### Task material
# LPP2, lipid phosphate phosphatase 2 (Arabidopsis thaliana)

Lipid-related gene in the LIPID MAPS Proteome Database (LMP010544). Gene ID 838072. UniProt Q9XI60.

Synonyms: ATLPP2; ATPAP2; F9L1.2; F9L1_2; lipid phosphate phosphatase 2; LIPID PHOSPHATE PHOSPHATASE 2; LPP2; PHOSPHATIDIC ACID PHOSPHATASE 2
Alternate names: lipid phosphate phosphatase 2
EC Number: 3.1.3.-
Summary: Encodes phosphatidic acid phosphatase. Involved in ABA signaling. Functions as a negative regulator upstream of ABI4. Expressed during germination and seed development. Expressed overall in young seedlings, in roots, hypocotyls, and vascular cells of cotyledons and leaves of 10 day-old seedlings, in flower filaments and stem elongation zones. Not expressed in anthers, pollen nor petals.
Disruption Phenotype: No visible phenotype under normal growth conditions, but mutant plants show hypersensitivity to ABA and significant PA accumulation during seed germination. {ECO:0000269 PubMed:15960620}.
Enzyme Regulation: PA phosphatase activity not inhibited by N- ethylmaleimide. {ECO:0000269 PubMed:11278556}.
Function: May play a general "housekeeping role" in lipid metabolism. Exhibits both diacylglycerol pyrophosphate (DGPP) phosphatase and phosphatidate (PA) phosphatase activities with no preference for either substrate. May play a role downstream of the ABA signaling pathway during seed germination and in stomatal movement in leaves. {ECO:0000269 PubMed:11278556, ECO:0000269 PubMed:15960620, ECO:0000269 PubMed:21277215}.
Induction: Constitutively expressed. Not induced by stress, mastoparan or hypersensitive response elicitor harpin. Down- regulated by ABA. {ECO:0000269 PubMed:11278556, ECO:0000269 PubMed:21277215}.
Similarity: Belongs to the PA-phosphatase related phosphoesterase family. {ECO:0000305}.
Subcellular Location: Membrane {ECO:0000305}; Multi-pass membrane protein {ECO:0000305}.
Tissue Specificity: Expressed in roots, stems, leaves, buds, flowers and siliques. {ECO:0000269 PubMed:11278556, ECO:0000269 PubMed:15960620}.
BioCyc pathways: phosphatidate metabolism, as a signaling molecule
Reactome pathways: Fcgamma receptor (FCGR) dependent phagocytosis; Role of phospholipids in phagocytosis
GO function: acid phosphatase activity (ISS); phosphatidate phosphatase activity (IDA)
GO process: abscisic acid-activated signaling pathway (IGI); dephosphorylation (IDA); response to stress (IEA)
GO component: integral component of plasma membrane (ISS); plasma membrane (IDA)
Domains: Lipid phosphate phosphatase, plant; Phosphatidic acid phosphatase type 2/haloperoxidase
######
Assignment:
Write every record out again exactly.

Reply:
# LPP2, lipid phosphate phosphatase 2 (Arabidopsis thaliana)

Lipid-related gene in the LIPID MAPS Proteome Database (LMP010544). Gene ID 838072. UniProt Q9XI60.

Synonyms: ATLPP2; ATPAP2; F9L1.2; F9L1_2; lipid phosphate phosphatase 2; LIPID PHOSPHATE PHOSPHATASE 2; LPP2; PHOSPHATIDIC ACID PHOSPHATASE 2
Alternate names: lipid phosphate phosphatase 2
EC Number: 3.1.3.-
Summary: Encodes phosphatidic acid phosphatase. Involved in ABA signaling. Functions as a negative regulator upstream of ABI4. Expressed during germination and seed development. Expressed overall in young seedlings, in roots, hypocotyls, and vascular cells of cotyledons and leaves of 10 day-old seedlings, in flower filaments and stem elongation zones. Not expressed in anthers, pollen nor petals.
Disruption Phenotype: No visible phenotype under normal growth conditions, but mutant plants show hypersensitivity to ABA and significant PA accumulation during seed germination. {ECO:0000269 PubMed:15960620}.
Enzyme Regulation: PA phosphatase activity not inhibited by N- ethylmaleimide. {ECO:0000269 PubMed:11278556}.
Function: May play a general "housekeeping role" in lipid metabolism. Exhibits both diacylglycerol pyrophosphate (DGPP) phosphatase and phosphatidate (PA) phosphatase activities with no preference for either substrate. May play a role downstream of the ABA signaling pathway during seed germination and in stomatal movement in leaves. {ECO:0000269 PubMed:11278556, ECO:0000269 PubMed:15960620, ECO:0000269 PubMed:21277215}.
Induction: Constitutively expressed. Not induced by stress, mastoparan or hypersensitive response elicitor harpin. Down- regulated by ABA. {ECO:0000269 PubMed:11278556, ECO:0000269 PubMed:21277215}.
Similarity: Belongs to the PA-phosphatase related phosphoesterase family. {ECO:0000305}.
Subcellular Location: Membrane {ECO:0000305}; Multi-pass membrane protein {ECO:0000305}.
Tissue Specificity: Expressed in roots, stems, leaves, buds, flowers and siliques. {ECO:0000269 PubMed:11278556, ECO:0000269 PubMed:15960620}.
BioCyc pathways: phosphatidate metabolism, as a signaling molecule
Reactome pathways: Fcgamma receptor (FCGR) dependent phagocytosis; Role of phospholipids in phagocytosis
GO function: acid phosphatase activity (ISS); phosphatidate phosphatase activity (IDA)
GO process: abscisic acid-activated signaling pathway (IGI); dephosphorylation (IDA); response to stress (IEA)
GO component: integral component of plasma membrane (ISS); plasma membrane (IDA)
Domains: Lipid phosphate phosphatase, plant; Phosphatidic acid phosphatase type 2/haloperoxidase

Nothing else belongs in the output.